Depois de todos os resultados de saúde fracos causados pelo tabaco ao longo dos séculos, é hora da fábrica começar a fazer algo de bom em relação as plantas de tabaco. Cientistas do Reino Unido desenvolveram uma técnica para infectar parentes da planta de tabaco com um vírus contendo o material genético da poliomielite. Por quê? Para produzir folhas a partir das quais uma vacina contra a poliomielite pode ser extraída. O procedimento é supostamente acessível, direto e eficiente, e pode ser utilizado para criar tratamentos para ameaças mais recentes, como Zika e Ebola.

A equipe de cientistas do Centro John Innes em Norfolk procurou essencialmente transformar as plantas de tabaco em “fábricas” de vacinas. As vacinas produzidas pelas plantas de tabaco alteradas são chamadas de partículas semelhantes a vírus, que é uma casca vazia que possui um exterior idêntico a O potente vírus da poliomielite, mas não contém as características que podem causar infecção em seres humanos.

Plantas de tabaco para produzir vacina contra a poliomielite
Plantas de tabaco para produzir vacina contra a poliomielite (Foto: Flickr)

Para aproveitar as plantas de tabaco em ações de combate a doenças, a equipe escreveu novas instruções genéticas, fundidas com vírus que naturalmente contaminam plantas de tabaco, que foram misturadas no solo e absorvidas pelas plantas.

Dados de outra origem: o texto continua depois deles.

- CoA + Myristoyl-ACP (n-C14:0ACP) <-> acyl carrier protein + Tetradecanoyl-CoA (n-C14:0CoA) in the cytosol. tetradecanoyl-ACP[acyl-carrier-protein] transferase (EC 2.3.1.180), encoded by A1SE_RS09885 or A1SE_RS14505.
- 1-tetradecanoyl-sn-glycerol 3-phosphate + Tetradecanoyl-CoA (n-C14:0CoA) -> CoA + 1,2-ditetradecanoyl-sn-glycerol 3-phosphate in the cytosol. myristoyl-1-acylglycerol-3-phosphate O-acyltransferase (EC 2.3.1.51), encoded by A1SE_RS03905 or WP_000965712.1 or WP_001443202.1.
- CTP + H+ + 1,2-ditetradecanoyl-sn-glycerol 3-phosphate -> CDP-1,2-ditetradecanoylglycerol + Diphosphate in the cytosol. CDP-diacylglycerol synthetase (n-C14:0) (EC 2.7.7.41), encoded by A1SE_RS20955 or WP_000922440.1 or A1SE_RS12960.
- CDP-1,2-ditetradecanoylglycerol + H2O -> CMP + 2 H+ + 1,2-ditetradecanoyl-sn-glycerol 3-phosphate in the cytosol. CDP-Diacylglycerol pyrophostatase (n-C14:0) (EC 3.6.1.26), encoded by A1SE_RS19955 or WP_001298413.1.
- CDP-1,2-ditetradecanoylglycerol + Glycerol 3-phosphate -> CMP + H+ + Phosphatidylglycerophosphate (ditetradecanoyl, n-C14:0) in the cytosol. Phosphatidylglycerol synthase (n-C14:0) (EC 2.7.8.5), encoded by WP_001160187.1 or A1SE_RS10490 or A1SE_RS12965.
- H2O + Phosphatidylglycerophosphate (ditetradecanoyl, n-C14:0) -> Phosphatidylglycerol (ditetradecanoyl, n-C14:0) + phosphate in the cytosol. phosphatidylglycerol phosphate phosphatase (n-C14:0) (EC 3.1.3.27), encoded by (A1SE_RS18560 or WP_000154049.1) or (A1SE_RS13350 or WP_001256548.1).
- 2 Phosphatidylglycerol (ditetradecanoyl, n-C14:0) <-> cardiolipin (tetratetradecanoyl, n-C14:0) + Glycerol in the cytosol. myristoyl-cardiolipin synthase (EC 2.7.8.-), encoded by A1SE_RS16735 or A1SE_RS13495.
- 2 Phosphatidylglycerol (dihexadecanoyl, n-C16:0) <-> cardiolipin (tetrahexadecanoyl, n-C16:0) + Glycerol in the cytosol. palmitoyl-cardiolipin synthase (EC 2.7.8.-), encoded by A1SE_RS16735 or A1SE_RS13495.
- 2 Phosphatidylglycerol (dioctadecanoyl, n-C18:0) <-> cardiolipin (tetraoctadecanoyl, n-C18:0) + Glycerol in the cytosol. stearoyl-cardiolipin synthase (EC 2.7.8.-), encoded by A1SE_RS13495 or A1SE_RS16735.
- 2 Phosphatidylglycerol (12-methyl-tetradecanoyl, anteiso-C15) <-> cardiolipin (12-methyl-tetradecanoyl, anteiso-C15) + Glycerol in the cytosol. anteisopentadecanoyl-cardiolipin synthase (EC 2.7.8.-), encoded by A1SE_RS16735 or A1SE_RS13495.
- 2 Phosphatidylglycerol (14-methyl-hexadecanoyl, anteiso-C17) <-> cardiolipin (14-methyl-hexadecanoyl, anteiso-C17) + Glycerol in the cytosol. anteisoheptadecanoyl-cardiolipin synthase (EC 2.7.8.-), encoded by A1SE_RS16735 or A1SE_RS13495.
- 2 Phosphatidylglycerol (12-methyltridecanoyl, iso-C14) <-> cardiolipin (12-methyl-tridecanoyl, iso-C14) + Glycerol in the cytosol. isotetradecanoyl-cardiolipin synthase (EC 2.7.8.-), encoded by A1SE_RS16735 or A1SE_RS13495.
- 2 Phosphatidylglycerol (13-methyltetradecanoyl, iso-C15) <-> cardiolipin (13-methyl-tetradecanoyl, iso-C15) + Glycerol in the cytosol. isopentadecanoyl-cardiolipin synthase (EC 2.7.8.-), encoded by A1SE_RS13495 or A1SE_RS16735.
- 2 Phosphatidylglycerol (14-methylpentadecanoyl, iso-C16) <-> cardiolipin (14-methyl-pentadecanoyl, iso-C16) + Glycerol in the cytosol. isohexadecanoyl-cardiolipin synthase (EC 2.7.8.-), encoded by A1SE_RS13495 or A1SE_RS16735.
- 2 Phosphatidylglycerol (15-methyl-hexadecanoyl, iso-C17) <-> cardiolipin (15-methyl-hexadecanoyl, iso-C17) + Glycerol in the cytosol. isoheptadecanoyl-cardiolipin synthase (EC 2.7.8.-), encoded by A1SE_RS16735 or A1SE_RS13495.
- Glycerol + NAD+ -> glycerone + H+ + NADH in the cytosol. Glycerol dehydrogenase (EC 1.1.1.6), encoded by (A1SE_RS19795 or WP_000374004.1 or A1SE_RS17845) or (A1SE_RS19795 or WP_000374004.1 or A1SE_RS17845).
- ATP + Glycerol -> ADP + Glycerol 3-phosphate + H+ in the cytosol. Glycerol Kinase (EC 2.7.1.30), encoded by WP_000136799.1 or A1SE_RS19915.
- Dodecanoyl-ACP (n-C12:0ACP) + Glycerol 3-phosphate -> 1-acyl-sn-glycerol 3-phosphate(2-) + acyl carrier protein in the cytosol. glycerol-3-phosphate acyltransferase (C12:0) (EC 2.3.1.15), encoded by (WP_001272796.1 or A1SE_RS23755) or (A1SE_RS03655 and A1SE_RS14515).
- 1-acyl-sn-glycerol 3-phosphate(2-) + Dodecanoyl-ACP (n-C12:0ACP) -> acyl carrier protein + 1,2-didodecanoyl-sn-glycerol 3-phosphate in the cytosol. 1-tetradecanoyl-sn-glycerol 3-phosphate O-acyltransferase (n-C12:0) (EC 2.3.1.51), encoded by A1SE_RS03905 or WP_001443202.1 or WP_000965712.1.
- CTP + H+ + 1,2-didodecanoyl-sn-glycerol 3-phosphate -> CDP-1,2-didodecanoylglycerol + Diphosphate in the cytosol. CDP-diacylglycerol synthetase (n-C12:0) (EC 2.7.7.41), encoded by A1SE_RS20955 or A1SE_RS12960 or WP_000922440.1.
- CDP-1,2-didodecanoylglycerol + H2O -> CMP + 2 H+ + 1,2-didodecanoyl-sn-glycerol 3-phosphate in the cytosol. CDP-Diacylglycerol pyrophostatase (n-C12:0) (EC 3.6.1.26), encoded by WP_001298413.1 or A1SE_RS19955.
- CDP-1,2-didodecanoylglycerol + Glycerol 3-phosphate -> CMP + H+ + Phosphatidylglycerophosphate (didodecanoyl, n-C12:0) in the cytosol. Phosphatidylglycerol synthase (n-C12:0) (EC 2.7.8.5), encoded by A1SE_RS12965 or A1SE_RS10490 or WP_001160187.1.
- H2O + Phosphatidylglycerophosphate (didodecanoyl, n-C12:0) -> Phosphatidylglycerol (didodecanoyl, n-C12:0) + phosphate in the cytosol. phosphatidylglycerol phosphate phosphatase (n-C14:0) (EC 3.1.3.27), encoded by (A1SE_RS18560 or WP_000154049.1) or (A1SE_RS13350 or WP_001256548.1).
- CDP-1,2-didodecanoylglycerol + L-serine -> CMP + H+ + phosphatidylserine (didodecanoyl, n-C12:0) in the cytosol. Phosphatidylserine syntase (n-C12:0) (EC 2.7.8.8), encoded by A1SE_RS06710.
- H+ + phosphatidylserine (didodecanoyl, n-C12:0) -> CO2 + phosphatidylethanolamine (didodecanoyl, n-C12:0) in the cytosol. Phosphatidylserine decarboxylase (n-C12:0) (EC 4.1.1.65), encoded by A1SE_RS23055.
- 1-acyl-sn-glycerol 3-phosphate(2-) + H2O -> laurate + Glycerol 3-phosphate + H+ in the cytosol. Lysophospholipase L1 (2-acylglycerophosphotidate, n-C12:0) (EC 3.1.1.5), encoded by WP_000487654.1 or A1SE_RS20505.
- Glycerol 3-phosphate + Myristoyl-ACP (n-C14:0ACP) -> 1-tetradecanoyl-sn-glycerol 3-phosphate + acyl carrier protein in the cytosol. glycerol-3-phosphate acyltransferase (C14:0) (EC 2.3.1.15), encoded by (WP_001272796.1 or A1SE_RS23755) or (A1SE_RS03655 and A1SE_RS14515).
- 1-tetradecanoyl-sn-glycerol 3-phosphate + Myristoyl-ACP (n-C14:0ACP) -> acyl carrier protein + 1,2-ditetradecanoyl-sn-glycerol 3-phosphate in the cytosol. 1-tetradecanoyl-sn-glycerol 3-phosphate O-acyltransferase (n-C14:0) (EC 2.3.1.51), encoded by WP_000965712.1 or WP_001443202.1 or A1SE_RS03905.
- 1-tetradecanoyl-sn-glycerol 3-phosphate + H2O -> Glycerol 3-phosphate + H+ + tetradecanoate (n-C14:0) in the cytosol. Lysophospholipase L1 (2-acylglycerophosphotidate, n-C14:0) (EC 3.1.1.5), encoded by A1SE_RS20505 or WP_000487654.1.
- Glycerol 3-phosphate + cis-tetradec-7-enoyl-[acyl-carrier protein] (n-C14:1) -> 1-tetradec-7-enoyl-sn-glycerol 3-phosphate + acyl carrier protein in the cytosol. glycerol-3-phosphate acyltransferase (C14:1) (EC 2.3.1.15), encoded by (A1SE_RS23755 or WP_001272796.1) or (A1SE_RS14515 and A1SE_RS03655).
- 1-tetradec-7-enoyl-sn-glycerol 3-phosphate + cis-tetradec-7-enoyl-[acyl-carrier protein] (n-C14:1) -> acyl carrier protein + 1,2-ditetradec-7-enoyl-sn-glycerol 3-phosphate in the cytosol. 1-tetradec-7-enoyl-sn-glycerol 3-phosphate O-acyltransferase (n-C14:1) (EC 2.3.1.51), encoded by A1SE_RS03905 or WP_000965712.1 or WP_001443202.1.
- CTP + H+ + 1,2-ditetradec-7-enoyl-sn-glycerol 3-phosphate -> CDP-1,2-ditetradec-7-enoylglycerol + Diphosphate in the cytosol. CDP-diacylglycerol synthetase (n-C14:1) (EC 2.7.7.41), encoded by A1SE_RS12960 or WP_000922440.1 or A1SE_RS20955.
- CDP-1,2-ditetradec-7-enoylglycerol + H2O -> CMP + 2 H+ + 1,2-ditetradec-7-enoyl-sn-glycerol 3-phosphate in the cytosol. CDP-Diacylglycerol pyrophostatase (n-C14:1) (EC 3.6.1.26), encoded by WP_001298413.1 or A1SE_RS19955.
- CDP-1,2-ditetradec-7-enoylglycerol + Glycerol 3-phosphate -> CMP + H+ + Phosphatidylglycerophosphate (ditetradec-7-enoyl, n-C14:1) in the cytosol. Phosphatidylglycerol synthase (n-C14:1) (EC 2.7.8.5), encoded by WP_001160187.1 or A1SE_RS12965 or A1SE_RS10490.
- H2O + Phosphatidylglycerophosphate (ditetradec-7-enoyl, n-C14:1) -> Phosphatidylglycerol (ditetradec-7-enoyl, n-C14:1) + phosphate in the cytosol. phosphatidylglycerol phosphate phosphatase (n-C14:1) (EC 3.1.3.27), encoded by (A1SE_RS18560 or WP_000154049.1) or (WP_001256548.1 or A1SE_RS13350).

Após a infecção, o tabaco começou a produzir as partículas semelhantes a vírus, que foram extraídas através de um processo que envolveu a mistura de folhas infectadas com água.

Em experimentos com animais as vacinas produzidas pelo tabaco mostraram-se eficazes e a análise de imagem 3D demonstrou que as partículas aparecem idênticas ao vírus da poliomielite. As vacinas baseadas em plantas também têm uma vantagem sobre as vacinas tradicionais contra a poliomielite, cuja produção comporta o risco de infecção com a poliomielite atual. “As vacinas atuais para a poliomielite são produzidas a partir de grandes quantidades de vírus vivos, que traz uma ameaça de escape acidental e reintrodução”, disse o Dr. Andrew Macadam, cientista principal do Instituto Nacional de Padrões e Controle Biológico do Reino Unido. “Este estudo leva-nos um passo mais perto da substituição das vacinas atuais contra a poliomielite, proporcionando-nos uma opção barata e viável para a produção de vacinas com base em partículas semelhantes a vírus”.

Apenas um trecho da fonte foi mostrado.